- WHAT IS NEEDED -
From the material below, copy every line in which the word "Orthophosphate" occurs.

- PROVIDED RECORDS -
□ □ □
  7,8-Diaminononanoate <=> 8-Amino-7-(carboxyamino)nonanoate. 7,8-Diaminononanoate + CO2 <=> 8-Amino-7-(carboxyamino)nonanoate (R12933, EC 6.3.3.3). Catalysed by dethiobiotin synthetase: bioD.
  3-Hydroxypimeloyl-CoA <=> 3-Oxopimeloyl-CoA. 3-Hydroxypimeloyl-CoA + NAD+ <=> 3-Oxopimeloyl-CoA + NADH + H+ (R05305, EC 1.1.1.35). Catalysed by 3-hydroxyacyl-CoA dehydrogenase / enoyl-CoA hydratase / 3-hydroxybutyryl-CoA epimerase: NYR89_02660.
  Biotin <=> Biotinyl-5'-AMP. ATP + Biotin <=> Diphosphate + Biotinyl-5'-AMP (R01074, EC 6.3.4.15). Catalysed by BirA family transcriptional regulator, biotin operon repressor / biotin---[acetyl-CoA-carboxylase] ligase: NYR89_10620.
  Biotinyl-5'-AMP <=> Holo-[carboxylase]. Biotinyl-5'-AMP + Apo-[carboxylase] <=> AMP + Holo-[carboxylase] (R05145, EC 6.3.4.15). Catalysed by BirA family transcriptional regulator, biotin operon repressor / biotin---[acetyl-CoA-carboxylase] ligase: NYR89_10620.
  Urea <=> HCO3-. Urea + 2 H2O <=> HCO3- + 2 Ammonia (R13420, EC 3.5.1.5). Catalysed by urease subunit alpha: ureC (NYR89_08800); urease subunit beta: ureB (NYR89_08805); urease subunit gamma: ureA (NYR89_08810).
  HCO3- <=> CO2. HCO3- + H+ <=> CO2 + H2O (R10092, EC 4.2.1.1). Catalysed by carbonic anhydrase: can (NYR89_03015).
  Maltose <=> D-Glucose. Maltose + H2O <=> 2 D-Glucose (R00028, EC 3.2.1.20). Catalysed by alpha-glucosidase: NYR89_05770.
  Maltose <=> D-Glucose. Amylose + n D-Glucose <=> n Maltose (R05196, EC 2.4.1.25). Catalysed by 4-alpha-glucanotransferase: malQ.
  Tetrahydrobiopterin <=> 7,8-Dihydrobiopterin. Tetrahydrobiopterin + NADP+ <=> 7,8-Dihydrobiopterin + NADPH + H+ (R11765, EC 1.5.1.3). Catalysed by dihydrofolate reductase: folA.
  N-Acetylneuraminate <=> N-Acetyl-D-mannosamine. N-Acetylneuraminate <=> N-Acetyl-D-mannosamine + Pyruvate (R01811, EC 4.1.3.3). Catalysed by N-acetylneuraminate lyase: nanA (NYR89_08540).
  L-2,4-Diaminobutanoate <=> 1,3-Diaminopropane. L-2,4-Diaminobutanoate <=> 1,3-Diaminopropane + CO2 (R07650, EC 4.1.1.86). Catalysed by L-2,4-diaminobutyrate decarboxylase: ddc (NYR89_07265).
  Reduced FMN <=> Prenylated FMNH2. Dimethylallyl phosphate + Reduced FMN <=> Prenylated FMNH2 + Orthophosphate (R11225, EC 2.5.1.129). Catalysed by flavin prenyltransferase: NYR89_03200.
  S-(Hydroxymethyl)glutathione <=> S-Formylglutathione. S-(Hydroxymethyl)glutathione + NAD+ <=> S-Formylglutathione + NADH + H+ (R06983, EC 1.1.1.284). Catalysed by S-(hydroxymethyl)glutathione dehydrogenase / alcohol dehydrogenase: NYR89_06175.
  S-Formylglutathione <=> Formate. S-Formylglutathione + H2O <=> Formate + Glutathione (R00527, EC 3.1.2.12). Catalysed by S-formylglutathione hydrolase: fghA (NYR89_06200).
  Molybdoenzyme molybdenum cofactor <=> Guanylyl molybdenum cofactor. Molybdoenzyme molybdenum cofactor + GTP <=> Guanylyl molybdenum cofactor + Diphosphate (R11581, EC 2.7.7.77). Catalysed by molybdopterin-guanine dinucleotide biosynthesis protein: mobA (NYR89_10750).
  Propanoate <=> Propanoyl phosphate. ATP + Propanoate <=> ADP + Propanoyl phosphate (R01353, EC 2.7.2.1). Catalysed by acetate kinase: NYR89_03540.
  D-Tagatose 6-phosphate <=> D-Tagatose 1,6-bisphosphate. D-Tagatose 6-phosphate + ATP <=> D-Tagatose 1,6-bisphosphate + ADP (R03236, EC 2.7.1.11). Catalysed by 6-phosphofructokinase 1: pfkA.
  D-Tagatose 6-phosphate <=> D-Tagatose 1,6-bisphosphate. CTP + D-Tagatose 6-phosphate <=> CDP + D-Tagatose 1,6-bisphosphate (R03237, EC 2.7.1.11). Catalysed by 6-phosphofructokinase 1: pfkA.
  D-Tagatose 6-phosphate <=> D-Tagatose 1,6-bisphosphate. UTP + D-Tagatose 6-phosphate <=> UDP + D-Tagatose 1,6-bisphosphate (R03238, EC 2.7.1.11). Catalysed by 6-phosphofructokinase 1: pfkA.
  D-Tagatose 6-phosphate <=> D-Tagatose 1,6-bisphosphate. ITP + D-Tagatose 6-phosphate <=> IDP + D-Tagatose 1,6-bisphosphate (R03239, EC 2.7.1.11). Catalysed by 6-phosphofructokinase 1: pfkA.
  Glycerone <=> Glycerone phosphate. Phosphoenolpyruvate + Glycerone <=> Pyruvate + Glycerone phosphate (R01012, EC 2.7.1.121). Catalysed by phosphoenolpyruvate---glycerone phosphotransferase subunit DhaL: dhaL (NYR89_06610); phosphoenolpyruvate---glycerone phosphotransferase subunit DhaM: dhaM (NYR89_06615).
  4-Aminobutyraldehyde <=> 4-Aminobutanoate. 4-Aminobutyraldehyde + NADP+ + H2O <=> 4-Aminobutanoate + NADPH + H+ (R01986, EC 1.2.1.3). Catalysed by aldehyde dehydrogenase (NAD+): NYR89_07065.
  4-Aminobutyraldehyde <=> 4-Aminobutanoate. 4-Aminobutyraldehyde + NAD+ + H2O <=> 4-Aminobutanoate + NADH + H+ (R02549, EC 1.2.1.3). Catalysed by aldehyde dehydrogenase (NAD+): NYR89_07065.
  3,4-Dihydroxymandelaldehyde <=> 3,4-Dihydroxyphenylethyleneglycol. 3,4-Dihydroxyphenylethyleneglycol + NAD+ <=> 3,4-Dihydroxymandelaldehyde + NADH + H+ (R04880, EC 1.1.1.1). Catalysed by S-(hydroxymethyl)glutathione dehydrogenase / alcohol dehydrogenase: NYR89_06175.
  3'-Phosphoadenylyl sulfate <=> Adenylyl sulfate. 3'-Phosphoadenylyl sulfate + H2O <=> Adenylyl sulfate + Orthophosphate (R00508, EC 3.1.3.7). Catalysed by 3'(2'), 5'-bisphosphate nucleotidase: cysQ (NYR89_00185).
  UDP-L-arabinose <=> UDP-L-arabinofuranose (R09009, EC 5.4.99.9). Catalysed by UDP-galactopyranose mutase: glf.
  Raffinose <=> Melibiose. Raffinose + H2O <=> Melibiose + D-Fructose (R02410, EC 3.2.1.26). Catalysed by beta-fructofuranosidase: NYR89_06770.
  Stachyose <=> D-Gal alpha 1->6D-Gal alpha 1->6D-Glucose. Stachyose + H2O <=> D-Gal alpha 1->6D-Gal alpha 1->6D-Glucose + D-Fructose (R03635, EC 3.2.1.26). Catalysed by beta-fructofuranosidase: NYR89_06770.
  sn-Glycerol 3-phosphate <=> Glycerone phosphate. sn-Glycerol 3-phosphate + FAD <=> Glycerone phosphate + FADH2 (R00848, EC 1.1.5.3). Catalysed by glycerol-3-phosphate dehydrogenase: glpA (NYR89_04990); glycerol-3-phosphate dehydrogenase subunit B: glpB (NYR89_04985); glycerol-3-phosphate dehydrogenase subunit C: glpC (NYR89_04980).
  sn-Glycerol 3-phosphate <=> 1-Acyl-sn-glycerol 3-phosphate. Acyl phosphate + sn-Glycerol 3-phosphate <=> 1-Acyl-sn-glycerol 3-phosphate + Orthophosphate (R12241, EC 2.3.1.275). Catalysed by acyl phosphate:glycerol-3-phosphate acyltransferase: plsY (NYR89_00110).
  1,2-Diacyl-sn-glycerol <=> Phosphatidate. ATP + 1,2-Diacyl-sn-glycerol <=> ADP + Phosphatidate (R02240, EC 2.7.1.107). Catalysed by diacylglycerol kinase (ATP): NYR89_04185.
  N-Acetyl-D-glucosamine 6-phosphate <=> N-Acetylmuramic acid 6-phosphate. (R)-Lactate + N-Acetyl-D-glucosamine 6-phosphate <=> N-Acetylmuramic acid 6-phosphate + H2O (R08555, EC 4.2.1.126). Catalysed by N-acetylmuramic acid 6-phosphate etherase: murQ (NYR89_09635).
  CDP-diacylglycerol <=> Phosphatidylglycerophosphate. CDP-diacylglycerol + sn-Glycerol 3-phosphate <=> CMP + Phosphatidylglycerophosphate (R01801, EC 2.7.8.5). Catalysed by CDP-diacylglycerol---glycerol-3-phosphate 3-phosphatidyltransferase: pgsA (NYR89_05520).
  Phosphatidylglycerophosphate <=> Phosphatidylglycerol. Phosphatidylglycerophosphate + H2O <=> Phosphatidylglycerol + Orthophosphate (R02029, EC 3.1.3.27). Catalysed by phosphatidylglycerophosphatase B: NYR89_04765.
  D-Glucose 6-phosphate <=> D-Fructose 6-phosphate (R00771, EC 5.3.1.9). Catalysed by glucose-6-phosphate isomerase: pgi.
  Cys-Gly <=> Glycine + L-Cysteine. Cys-Gly + H2O <=> L-Cysteine + Glycine (R00899, EC 3.4.11.1, 3.4.11.2). Catalysed by leucyl aminopeptidase: pepA (NYR89_01615); aminopeptidase N: pepN (NYR89_00105).
  Glutathione <=> R-S-Glutathione. RX + Glutathione <=> Halide + R-S-Glutathione (R03522, EC 2.5.1.18). Catalysed by glutathione S-transferase: NYR89_00845, NYR89_01190, NYR89_09700.
  R-S-Cysteinylglycine <=> S-Substituted L-cysteine. R-S-Cysteinylglycine + H2O <=> S-Substituted L-cysteine + Glycine (R04951, EC 3.4.11.1, 3.4.11.2). Catalysed by leucyl aminopeptidase: pepA; aminopeptidase N: pepN.
  Glutathione disulfide <=> Glutathione. 2 Glutathione + NADP+ <=> Glutathione disulfide + NADPH + H+ (R00115, EC 1.8.1.7). Catalysed by glutathione reductase (NADPH): gorA (NYR89_06000).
□ □ □
- RESULT -
  Reduced FMN <=> Prenylated FMNH2. Dimethylallyl phosphate + Reduced FMN <=> Prenylated FMNH2 + Orthophosphate (R11225, EC 2.5.1.129). Catalysed by flavin prenyltransferase: NYR89_03200.
  3'-Phosphoadenylyl sulfate <=> Adenylyl sulfate. 3'-Phosphoadenylyl sulfate + H2O <=> Adenylyl sulfate + Orthophosphate (R00508, EC 3.1.3.7). Catalysed by 3'(2'), 5'-bisphosphate nucleotidase: cysQ (NYR89_00185).
  sn-Glycerol 3-phosphate <=> 1-Acyl-sn-glycerol 3-phosphate. Acyl phosphate + sn-Glycerol 3-phosphate <=> 1-Acyl-sn-glycerol 3-phosphate + Orthophosphate (R12241, EC 2.3.1.275). Catalysed by acyl phosphate:glycerol-3-phosphate acyltransferase: plsY (NYR89_00110).
  Phosphatidylglycerophosphate <=> Phosphatidylglycerol. Phosphatidylglycerophosphate + H2O <=> Phosphatidylglycerol + Orthophosphate (R02029, EC 3.1.3.27). Catalysed by phosphatidylglycerophosphatase B: NYR89_04765.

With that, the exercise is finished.